Oh hey. I did a thing.
Clicka on da pic to see it. |
In His Majesty the Worm, characters adventure through a mythic underworld underneath the city at the center of the Wide World. As a gamemaster, creating a mythic underworld can seem daunting, but it’s really just a series of small, discrete tasks. It’s less making one huge megadungeon and more creating several, smaller dungeons and creating an appropriate flow between them.
Dungeon Seeds contains a procedure for laying out interconnected dungeons, as well as inspirational dungeon seeds to use as prompts. Because His Majesty the Worm is not a premade setting, the descriptions of the seeds are just suggestions—meant to be evocative. For each seed, we’ve included a map from Dyson Logos.
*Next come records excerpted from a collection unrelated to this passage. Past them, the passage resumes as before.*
One subsystem of 55507.0 (lanl/friendlyNets), a genome-scale metabolic model of Schwartzia succinivorans: 4 reactions and 3 genes.
The model file names no subsystems; reactions are grouped by the subsystem or pathway that their identifiers have in BiGG, VMH, KEGG or MetaCyc.

- Pimeloyl-CoA + L-Alanine + H+ → CoA + CO2 + 8-Amino-7-oxononanoate in the cytosol. 6-Carboxyhexanoyl-CoA:L-alanine C-carboxyhexanoyltransferase (decarboxylating) (EC 2.3.1.47), encoded by MBE6095061.1.
- 8-Amino-7-oxononanoate + S-Adenosyl-L-methionine ⇌ 7-8-Diaminononanoate + S-Adenosyl-4-methylthio-2-oxobutanoate in the cytosol. S-Adenosyl-L-methionine:8-amino-7-oxononanoate aminotransferase (EC 2.6.1.62), encoded by MBE6095867.1.
- ATP + CO2 + 7-8-Diaminononanoate → Dethiobiotin + ADP + Phosphate + 3 H+ in the cytosol. 7,8-Diaminononanoate:carbon-dioxide cyclo-ligase (EC 6.3.3.3), encoded by MBE6095866.1.
- 7-Hydroxy-7-oxoheptanoyl-[acyl-carrier protein] + L-Alanine + H+ → CO2 + 8-Amino-7-oxononanoate + ACP in the cytosol. RXN-11484 (EC 2.3.1.47), encoded by MBE6095061.1.

Genes: MBE6095867.1, MBE6095866.1, MBE6095061.1

Subsystem: Biotin metabolism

You can use this map or make one of your own using the procedures in this book.
This book contains:
- A procedure for laying out a Jaquaysed megadungeon layout
- Twenty-one inspirational dungeon ideas with maps
- Dungeon checklist that encourages meaningful exploration
- Procedures for making maps, keying rooms, and making random encounter tables
- Thorough walkthrough of making a dungeon level
You can see the supplement's spiel by clicking on the link. Since this is my blog and you're here reading this, I'll actually take the time to go more into the nitty gritty.
His Majesty the Worm Progress and Itchfunding
As you know, I'm writing an RPG called His Majesty the Worm. Well, actually I wrote it a few years ago. The text is done. It needs an editor. It is sitting in a Word document.
Getting the game out of the Word document and into people's brains and onto their gaming tables feels way harder than writing the game. Writing is easy and fun. Playtesting is fun. (It has play right in the name!) Publishing is hard.
One big problem is that publishing requires money. You need to hire artists, graphic designers, layout, editors, etc. This is why Kickstarter's exist.
The idea of doing a Kickstarter gives me anxiety. I still might. But please know that it gives me anxiety.
To even get to a Kickstarter, though, you need enough cool looking stuff to justify someone backing you. My solution to this problem was Itchfunding. Chunk the supplementary material from the game (stuff that you didn't need to understand the rules to benefit from) and publish them as pay-what-you-will.
My goals are twofold:
- Find people who would like to play my game and tell them that it exists
- Get money to pay collaborators
Dungeon Seeds Development
Honestly, I didn't plan to write this supplement.
I had already written the GM's chapter for His Majesty the Worm. It has good advice in it.
I have been playtesting His Majesty for about five years now. It is an OSR-adjacent game/post OSR game. I have used the assembled wisdom of the OSR scene and blogosphere to run my playtests.
But I realized that this is a dungeon crawling game and that this assembled wisdom was a core part of the game experience. It's not enough to just say, "Hey, go and read every blog post I've ever read so you know how to run this game." There were some essential assumptions that need to be communicated to potential GMs.
Dungeon Seeds is my attempt to tell GMs how I make and run dungeons while playing my game. It captures my experience as well as the general good advice of people who have been thinking about dungeons for forty years.
I hope it is helpful. I hope you like it.